Przyjaźń czy kochanie?

2013-03-16 16:15

 

Z Mickiewiczowskiej Niepewności:

 

Gdy cię nie widzę, nie wzdycham, nie płaczę,

Nie tracę zmysłów, kiedy cię zobaczę;

Jednakże gdy cię długo nie oglądam,

Czegoś mi braknie, kogoś widzieć żądam;

 

[…]

 

Dla twego zdrowia życia bym nie skąpił,

Po twą spokojność do piekieł bym zstąpił;

Choć śmiałej żądzy nie ma w sercu mojem,

Bym był dla ciebie zdrowiem i pokojem.

 

[…]

 

 

Nic dziwnego, że Polak nie wie. Skąd ma wiedzieć, skoro nawet język polski nie rozróżnia tych rzeczy wystarczająco wyraźnie?

 

Zawsze bardzo mi brakowało polskiego słowa na caritas. Dlaczego po polsku można kogoś tylko kochać albo (bardzo) lubić? A że caritas to jednak o wiele więcej niż lubić, w wyrażaniu własnego przywiązania i oddania decydowałam się zawsze na kochać. Owszem, skutki tego były zwykle, jak sobie można wyobrazić, katastrofalne.
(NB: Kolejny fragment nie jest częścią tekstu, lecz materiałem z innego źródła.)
- Cdh6: implicated via orthology, IEA based on shg (Dme)
- Csnk1e: implicated via orthology, IEA based on HRR25 (Sce)
- Araf: implicated via orthology, IEA based on Raf (Dme)
- Hmbs: implicated via orthology, IEA based on HEM3 (Sce)
- Sin3b: implicated via orthology, IEA based on Sin3A (Dme)
- Kat5 (lysine acetyltransferase 5): implicated via orthology, IEA based on ESA1 (Sce)
- Phc3: implicated via orthology, IEA based on ph-d (Dme), ph-p (Dme)
- Rock1: implicated via orthology, IEA based on Rok (Dme)
- Cdh7: implicated via orthology, IEA based on shg (Dme)
- LOC120097764: implicated via orthology, IEA based on IDI1 (Sce)
- Ret: implicated via orthology, IEA based on Ret (Dme)
- Tyms: implicated via orthology, IEA based on Ts (Dme)
- Tgif1: implicated via orthology, IEA based on CUP9 (Sce)
- Llgl1: implicated via orthology, IEA based on l(2)gl (Dme)
- Notch2: implicated via orthology, IEA based on N (Dme), glp-1 (Cel)
- Cdh11: implicated via orthology, IEA based on shg (Dme)
- Psmc2: implicated via orthology, IEA based on RPT1 (Sce)
- Trappc1: implicated via orthology, IEA based on BET5 (Sce)
- Parvb: implicated via orthology, IEA based on parvin (Dme)
- Stk11: implicated via orthology, IEA based on Lkb1 (Dme)
- Cdh22: implicated via orthology, IEA based on shg (Dme)
- Cnot3: implicated via orthology, IEA based on Not3 (Dme)
- Rabgef1 (RAB guanine nucleotide exchange factor 1): implicated via orthology, IEA based on Rabex-5 (Dme)
- Ugp2: implicated via orthology, IEA based on UGP1 (Sce)
- Frmd6: implicated via orthology, IEA based on ex (Dme)
- Pard3: implicated via orthology, IEA based on baz (Dme)
- Hacd2: implicated via orthology, IEA based on PHS1 (Sce)
- Pcdh1: implicated via orthology, IEA based on shg (Dme)
- Pinx1: implicated via orthology, IEA based on PXR1 (Sce)
- Rab5b: implicated via orthology, IEA based on Rab5 (Dme)
- Gpm6b: implicated via orthology, IEA based on M6 (Dme)
- Psmc5: implicated via orthology, IEA based on RPT6 (Sce)
- Pip5k1b: implicated via orthology, IEA based on MSS4 (Sce)
- Ercc4l1: implicated via orthology, IEA based on RAD1 (Sce)
- Tmem161b: implicated via orthology, IEA based on emei (Dme)
- Ptpn1: implicated via orthology, IEA based on Ptp61F (Dme)
- Rnf2: implicated via orthology, IEA based on Sce (Dme)
- Ell: implicated via orthology, IEA based on ell-1 (Cel)
- Ranbp6: implicated via orthology, IEA based on PSE1 (Sce)
- Spopfm2l2: implicated via orthology, IEA based on rdx (Dme)
- Igf1r: implicated via orthology, IEA based on InR (Dme)
- Arhgef12: implicated via orthology, IEA based on RhoGEF2 (Dme)
- Hipk1 (homeodomain interacting protein kinase 1): implicated via orthology, IEA based on Hipk (Dme)
- Pcdh9: implicated via orthology, IEA based on shg (Dme)
- Vps33a: implicated via orthology, IEA based on car (Dme)
- Alkal1: implicated via orthology, IEA based on ALKAL1 (Hsa)
- Rpl27al5: implicated via orthology, IEA based on RpL27A (Dme)
- Nkx2-2: implicated via orthology, IEA based on ceh-22 (Cel)
- Prkci: implicated via orthology, IEA based on aPKC (Dme)
- Nf2: implicated via orthology, IEA based on Mer (Dme)
- Cdh19: implicated via orthology, IEA based on shg (Dme)
- Itgb8: implicated via orthology, IEA based on pat-3 (Cel)
- Stat3: implicated via orthology, IEA based on Stat92E (Dme)
- Tpk1: implicated via orthology, IEA based on THI80 (Sce)
- Ccne1: implicated via orthology, IEA based on CycE (Dme)
- Fech: implicated via orthology, IEA based on HEM15 (Sce)
- Arhgef11: implicated via orthology, IEA based on RhoGEF2 (Dme)
- Pcdh20: implicated via orthology, IEA based on shg (Dme)
- Spopfm2: implicated via orthology, IEA based on rdx (Dme)
- Top2a: implicated via orthology, IEA based on TOP2 (Sce)
- Mef2b: implicated via orthology, IEA based on Mef2 (Dme)
- Ppp2r5a: implicated via orthology, IEA based on pptr-1 (Cel)
- Ndc80: implicated via orthology, IEA based on NDC80 (Sce)
- Rft1: implicated via orthology, IEA based on RFT1 (Sce)
- Akt3: implicated via orthology, IEA based on akt-1 (Cel)
- Cux1: implicated via orthology, IEA based on ct (Dme)
- Pik3cd: implicated via orthology, IEA based on Pi3K92E (Dme)
- Nras: implicated via orthology, IEA based on Ras85D (Dme), let-60 (Cel)
- Smarca2: implicated via orthology, IEA based on swsn-4 (Cel)
- Cab39l: implicated via orthology, IEA based on HYM1 (Sce)
- Rbbp6: implicated via orthology, IEA based on MPE1 (Sce)
- Ube2i: implicated via orthology, IEA based on UBC9 (Sce)
- Dut: implicated via orthology, IEA based on DUT1 (Sce)
- Itgb7: implicated via orthology, IEA based on pat-3 (Cel)
- Atg4d: implicated via orthology, IEA based on ATG4 (Sce)
- Tgif2: implicated via orthology, IEA based on CUP9 (Sce)
- Mad2l1: implicated via orthology, IEA based on mad2 (Dme)
- Chic1: implicated via orthology, IEA based on tag-266 (Cel)
- Hif1a (hypoxia inducible factor 1 subunit alpha): implicated via orthology, IEA based on hif-1 (Cel)
- Pdgfra: implicated via orthology, IEA based on Pvr (Dme)
- Jak3: implicated via orthology, IEA based on hop (Dme)
- Ipo5: implicated via orthology, IEA based on PSE1 (Sce)
- Hsp90ab1: implicated via orthology, IEA based on HSC82 (Sce)
- Tspan14: implicated via orthology, IEA based on tsp-12 (Cel)
- Rpl30l2: implicated via orthology, IEA based on RPL30 (Sce)
- Parva: implicated via orthology, IEA based on parvin (Dme)
- Itga7: implicated via orthology, IEA based on ina-1 (Cel)
- Calm1: implicated via orthology, IEA based on CMD1 (Sce)
- Esrrg: implicated via orthology, IEA based on ERR (Dme)
- Taok3: implicated via orthology, IEA based on Tao (Dme)
- Aldh7a1 (aldehyde dehydrogenase 7 family, member A1): implicated via orthology, IEA based on Aldh7A1 (Dme)
- Meis3: implicated via orthology, IEA based on CUP9 (Sce)
- Ppp1cb: implicated via orthology, IEA based on GLC7 (Sce)
- Cbx7: implicated via orthology, IEA based on Pc (Dme)
- Depdc5: implicated via orthology, IEA based on IML1 (Sce)
- Stk4: implicated via orthology, IEA based on hpo (Dme)
- Dlg4: implicated via orthology, IEA based on dlg1 (Dme)
- Shmt2: implicated via orthology, IEA based on Shmt (Dme)
- Pgm3: implicated via orthology, IEA based on PCM1 (Sce)
- Cnot6: implicated via orthology, IEA based on twin (Dme)
- Lats1: implicated via orthology, IEA based on wts (Dme)
- Calml3: implicated via orthology, IEA based on CMD1 (Sce)
- Top2b: implicated via orthology, IEA based on TOP2 (Sce)
- Cenpa: implicated via orthology, IEA based on CSE4 (Sce)
- Ing2: implicated via orthology, IEA based on ing-3 (Cel)
- Ell2: implicated via orthology, IEA based on ell-1 (Cel)
- Calm3: implicated via orthology, IEA based on CMD1 (Sce)
- Tdpoz2l8: implicated via orthology, IEA based on rdx (Dme)
- LOC100911679: implicated via orthology, IEA based on rdx (Dme)
- Mtor: implicated via orthology, IEA based on TOR1 (Sce)
- Npas3: implicated via orthology, IEA based on hif-1 (Cel)
- Nfya: implicated via orthology, IEA based on nfya-1 (Cel)
- Ing3: implicated via orthology, IEA based on ing-3 (Cel)
- LOC120101040: implicated via orthology, IEA based on rdx (Dme)
- Psmd12: implicated via orthology, IEA based on RPN5 (Sce)
- Nprl2: implicated via orthology, IEA based on NPR2 (Sce)
- Kank3: implicated via orthology, IEA based on vab-19 (Cel)
- Itgb6: implicated via orthology, IEA based on pat-3 (Cel)
- Snu13l1: implicated via orthology, IEA based on SNU13 (Sce)
- Tdpoz1-ps13: implicated via orthology, IEA based on rdx (Dme)
- Hsp90aa1: implicated via orthology, IEA based on HSC82 (Sce)
- Setd2: implicated via orthology, IEA based on Set2 (Dme)
- Nipbl: implicated via orthology, IEA based on SCC2 (Sce)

Mimo to sądzę, że – odczuwając tę *amofilię – słuszniej jest mówić, że się kocha, niż że się lubi.

 

Niektórzy wprawdzie rozróżniają zakochanie od miłości, lecz nie wszyscy; zresztą dość niefortunnie słowo to zaczęło określać zarówno pierwszy etap prawdziwej miłości, jak i zwykłe zauroczenie.

 

SJP mówi:

 

zakochać się

1. «poczuć miłość do kogoś»

2. «zacząć bardzo lubić lub podziwiać kogoś lub coś»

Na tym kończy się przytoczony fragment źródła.